DATASET ENTRIES —
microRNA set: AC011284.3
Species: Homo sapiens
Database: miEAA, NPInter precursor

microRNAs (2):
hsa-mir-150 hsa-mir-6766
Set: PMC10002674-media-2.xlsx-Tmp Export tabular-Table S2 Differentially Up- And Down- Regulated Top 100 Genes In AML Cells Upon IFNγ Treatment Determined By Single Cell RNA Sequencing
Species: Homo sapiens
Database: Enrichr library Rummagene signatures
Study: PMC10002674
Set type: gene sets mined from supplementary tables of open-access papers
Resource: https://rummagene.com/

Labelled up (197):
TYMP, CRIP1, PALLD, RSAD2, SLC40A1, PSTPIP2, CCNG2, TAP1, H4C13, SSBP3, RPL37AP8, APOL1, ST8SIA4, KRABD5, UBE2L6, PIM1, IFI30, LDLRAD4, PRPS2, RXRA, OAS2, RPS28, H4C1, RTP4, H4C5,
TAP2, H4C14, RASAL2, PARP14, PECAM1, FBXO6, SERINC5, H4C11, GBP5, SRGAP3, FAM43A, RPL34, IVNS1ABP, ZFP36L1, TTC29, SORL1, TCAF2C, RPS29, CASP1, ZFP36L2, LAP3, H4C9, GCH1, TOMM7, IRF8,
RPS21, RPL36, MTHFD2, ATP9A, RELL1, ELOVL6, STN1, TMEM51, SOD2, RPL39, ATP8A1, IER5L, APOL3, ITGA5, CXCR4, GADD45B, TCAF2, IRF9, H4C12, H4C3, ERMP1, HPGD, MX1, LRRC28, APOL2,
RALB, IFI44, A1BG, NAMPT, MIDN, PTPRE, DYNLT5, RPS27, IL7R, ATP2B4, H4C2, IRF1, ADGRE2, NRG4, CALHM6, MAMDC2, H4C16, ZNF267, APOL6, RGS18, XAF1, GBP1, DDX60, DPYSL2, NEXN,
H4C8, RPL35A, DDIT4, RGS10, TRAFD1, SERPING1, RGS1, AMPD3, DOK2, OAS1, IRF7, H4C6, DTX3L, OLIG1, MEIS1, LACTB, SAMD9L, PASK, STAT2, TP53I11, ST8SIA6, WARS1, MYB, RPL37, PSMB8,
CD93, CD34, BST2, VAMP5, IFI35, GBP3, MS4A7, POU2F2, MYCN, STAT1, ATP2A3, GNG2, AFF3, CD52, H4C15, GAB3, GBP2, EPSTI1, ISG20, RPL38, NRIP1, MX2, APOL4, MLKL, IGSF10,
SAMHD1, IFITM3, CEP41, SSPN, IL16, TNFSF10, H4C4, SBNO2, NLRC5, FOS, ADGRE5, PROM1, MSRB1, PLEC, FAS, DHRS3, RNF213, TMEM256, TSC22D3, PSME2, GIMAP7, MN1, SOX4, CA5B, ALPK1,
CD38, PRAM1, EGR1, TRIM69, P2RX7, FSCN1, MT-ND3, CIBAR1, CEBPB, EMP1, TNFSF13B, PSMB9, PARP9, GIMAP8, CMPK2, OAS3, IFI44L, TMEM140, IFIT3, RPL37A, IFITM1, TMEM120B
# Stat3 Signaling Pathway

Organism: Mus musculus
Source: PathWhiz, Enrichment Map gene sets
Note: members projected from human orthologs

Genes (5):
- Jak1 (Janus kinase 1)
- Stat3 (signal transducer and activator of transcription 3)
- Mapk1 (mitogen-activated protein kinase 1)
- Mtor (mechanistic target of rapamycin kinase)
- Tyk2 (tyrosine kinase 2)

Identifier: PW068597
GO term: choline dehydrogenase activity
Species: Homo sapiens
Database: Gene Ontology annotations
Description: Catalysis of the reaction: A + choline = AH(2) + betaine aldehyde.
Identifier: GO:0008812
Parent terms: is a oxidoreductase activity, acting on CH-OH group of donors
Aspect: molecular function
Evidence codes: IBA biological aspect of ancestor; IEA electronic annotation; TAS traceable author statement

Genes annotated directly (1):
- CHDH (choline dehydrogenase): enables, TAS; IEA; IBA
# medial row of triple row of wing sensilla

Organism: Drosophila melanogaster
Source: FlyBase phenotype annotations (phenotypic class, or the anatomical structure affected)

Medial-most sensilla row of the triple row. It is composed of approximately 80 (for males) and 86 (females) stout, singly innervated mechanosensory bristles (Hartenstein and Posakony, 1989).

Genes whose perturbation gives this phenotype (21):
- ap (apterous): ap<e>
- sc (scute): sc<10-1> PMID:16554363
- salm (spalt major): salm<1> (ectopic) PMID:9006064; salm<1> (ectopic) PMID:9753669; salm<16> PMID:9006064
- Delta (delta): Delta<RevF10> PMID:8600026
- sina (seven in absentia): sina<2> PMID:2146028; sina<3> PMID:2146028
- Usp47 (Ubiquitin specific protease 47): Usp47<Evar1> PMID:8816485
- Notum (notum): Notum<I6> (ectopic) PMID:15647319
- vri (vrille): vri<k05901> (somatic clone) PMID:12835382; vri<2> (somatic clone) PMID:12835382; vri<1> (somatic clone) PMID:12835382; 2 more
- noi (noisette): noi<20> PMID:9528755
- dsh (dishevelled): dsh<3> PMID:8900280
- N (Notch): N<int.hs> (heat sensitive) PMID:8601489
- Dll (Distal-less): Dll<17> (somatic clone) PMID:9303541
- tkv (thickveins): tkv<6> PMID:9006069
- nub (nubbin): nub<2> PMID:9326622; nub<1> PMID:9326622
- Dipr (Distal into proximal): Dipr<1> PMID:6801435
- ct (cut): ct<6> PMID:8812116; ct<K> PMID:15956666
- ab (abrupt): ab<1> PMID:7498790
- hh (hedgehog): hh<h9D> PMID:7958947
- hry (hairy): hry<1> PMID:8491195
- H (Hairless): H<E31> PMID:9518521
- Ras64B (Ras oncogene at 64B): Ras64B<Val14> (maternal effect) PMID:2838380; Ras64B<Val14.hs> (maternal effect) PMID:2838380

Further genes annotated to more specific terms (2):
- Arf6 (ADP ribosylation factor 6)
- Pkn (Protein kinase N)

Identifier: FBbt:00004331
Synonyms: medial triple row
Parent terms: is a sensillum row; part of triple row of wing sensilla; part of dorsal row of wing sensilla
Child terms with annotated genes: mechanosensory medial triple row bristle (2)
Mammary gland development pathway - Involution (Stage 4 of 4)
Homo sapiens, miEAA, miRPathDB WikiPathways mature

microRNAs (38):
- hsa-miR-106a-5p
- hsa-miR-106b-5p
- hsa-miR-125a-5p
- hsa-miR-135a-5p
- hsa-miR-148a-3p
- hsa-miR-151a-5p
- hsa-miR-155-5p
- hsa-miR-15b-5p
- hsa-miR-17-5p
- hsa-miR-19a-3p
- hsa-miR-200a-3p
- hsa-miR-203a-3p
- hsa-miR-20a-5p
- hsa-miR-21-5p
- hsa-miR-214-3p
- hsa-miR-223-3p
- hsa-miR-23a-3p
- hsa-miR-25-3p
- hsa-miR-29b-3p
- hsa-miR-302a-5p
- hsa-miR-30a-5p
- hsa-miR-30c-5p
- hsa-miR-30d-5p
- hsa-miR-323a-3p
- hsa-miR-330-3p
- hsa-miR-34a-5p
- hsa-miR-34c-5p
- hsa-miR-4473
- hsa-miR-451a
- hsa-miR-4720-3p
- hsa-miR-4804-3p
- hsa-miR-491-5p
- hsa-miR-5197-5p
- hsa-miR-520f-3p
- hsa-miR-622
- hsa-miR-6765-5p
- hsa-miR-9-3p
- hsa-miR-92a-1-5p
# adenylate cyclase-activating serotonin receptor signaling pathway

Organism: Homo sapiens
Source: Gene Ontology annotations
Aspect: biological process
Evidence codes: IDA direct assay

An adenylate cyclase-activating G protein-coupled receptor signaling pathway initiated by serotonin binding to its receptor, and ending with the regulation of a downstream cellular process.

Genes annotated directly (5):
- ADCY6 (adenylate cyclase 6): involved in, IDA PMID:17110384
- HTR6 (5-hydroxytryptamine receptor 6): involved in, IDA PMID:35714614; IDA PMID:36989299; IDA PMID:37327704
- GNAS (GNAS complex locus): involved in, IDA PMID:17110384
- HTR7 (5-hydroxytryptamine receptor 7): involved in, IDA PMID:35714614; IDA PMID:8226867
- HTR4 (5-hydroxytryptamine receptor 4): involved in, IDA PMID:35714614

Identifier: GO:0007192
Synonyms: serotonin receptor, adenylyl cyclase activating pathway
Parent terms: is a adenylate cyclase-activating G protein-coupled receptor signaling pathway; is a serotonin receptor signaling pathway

WHAT TO WORK ON — Show the lines from the data above that contain the string "Organism".

OUTPUT FOR THIS EXERCISE —
Organism: Mus musculus
Organism: Drosophila melanogaster
Organism: Homo sapiens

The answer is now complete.